It’s that time of year where I start getting my holiday on… I am a big, big fan of Thanksgiving food. Lemme tell you about it.
Well, you start with turkey. I personally have nothing to do with the turkey. Not only is it approximately $400 a pound, it is also, as I have described over the years, a dry yet greasy tasteless bird. With that being said, it is nonetheless essential to the holiday. I demand that it be present, even in its current Yablonski format of a turkey, stuffed with a duck, stuffed with a chicken, stuffed with sausage. (a turducken, they call it, completely dissing the sausage). I have had turkey over the years that was okay, but still nothing to write home about. I eat ham.
I also skip things with green beans and things that look nasty, like cranberry sauce. I save my somewhat limited intestinal capacity for important things, like ham and sweet potatoes and rolls and dessert of every kind. I can’t tell you how many times over the years I have been just getting started, and the ol’ gut says, “Whoa… back it up, sister!” This is alarming on at least two fronts… one, that my stomach can speak, and two, that I have to stop eating or risk intestinal rupture and eventually, death.
Lucky for me, my mother-in-law is no patriot, and does not celebrate American Imperialist holidays. She stills tries to get a holiday out of it by having a party on the weekend, with enchiladas. I know.
So, I only have two Thanksgiving feasts, the Yablonskis and the Clarks, on Richy’s dad’s side. I can usually manage two smorgasbords, although it makes the rest of the year awfully disappointing.

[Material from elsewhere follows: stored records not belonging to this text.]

One subsystem of Lactobacillus casei DSM 20011 = JCM 1134 (Tjmoutinho/Lactobacillus), a genome-scale metabolic model of Lacticaseibacillus casei DSM 20011 = JCM 1134 = ATCC 393: 4 reactions and 2 genes.
The model file names no subsystems; reactions are grouped by the subsystem or pathway that their identifiers have in BiGG, VMH, KEGG or MetaCyc.

1. 5,6,7,8-tetrahydrobiopterin:NAD+ oxidoreductase, EC 1.5.1.34, 1.6.99.7
   NADH + H+ + Dihydrobiopterin <-> NAD + Tetrahydrobiopterin  (cytosol)
   Genes: 1423732_._4_._peg_._89

2. 5,6,7,8-tetrahydrobiopterin:NADP+ oxidoreductase, EC 1.5.1.34
   NADPH + H+ + Dihydrobiopterin <-> NADP + Tetrahydrobiopterin  (cytosol)
   Genes: 1423732_._4_._peg_._89

3. 7,8-dihydropteroate:L-glutamate ligase (ADP-forming), EC 6.3.2.12, 6.3.2.17
   ATP + L-Glutamate + Dihydropteroate -> ADP + Phosphate + H+ + Dihydrofolate  (cytosol)
   Genes: 1423732_._4_._peg_._413 and 1423732_._4_._peg_._413

4. Tetrahydrofolate:L-glutamate gamma-ligase (ADP-forming), EC 6.3.2.17
   ATP + L-Glutamate + Tetrahydrofolate -> ADP + Phosphate + H+ + THF-L-glutamate  (cytosol)
   Genes: 1423732_._4_._peg_._413 and 1423732_._4_._peg_._413

Subsystem: Folate biosynthesis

This year, I live in a state where it is very, very cold already. Just imagine the North Pole. Yep, like that. So my brain and psyche and what-not are in a state of panic at it already being Christmas weather, (since the two cold days of the year in Texas are typically around ol’ St Nick’s Day,) without having first gone through the rite of Thanksgiving. “What about the FOOD?” my brain is wailing. It’s like a funhouse around here with all these talking organs and muscles.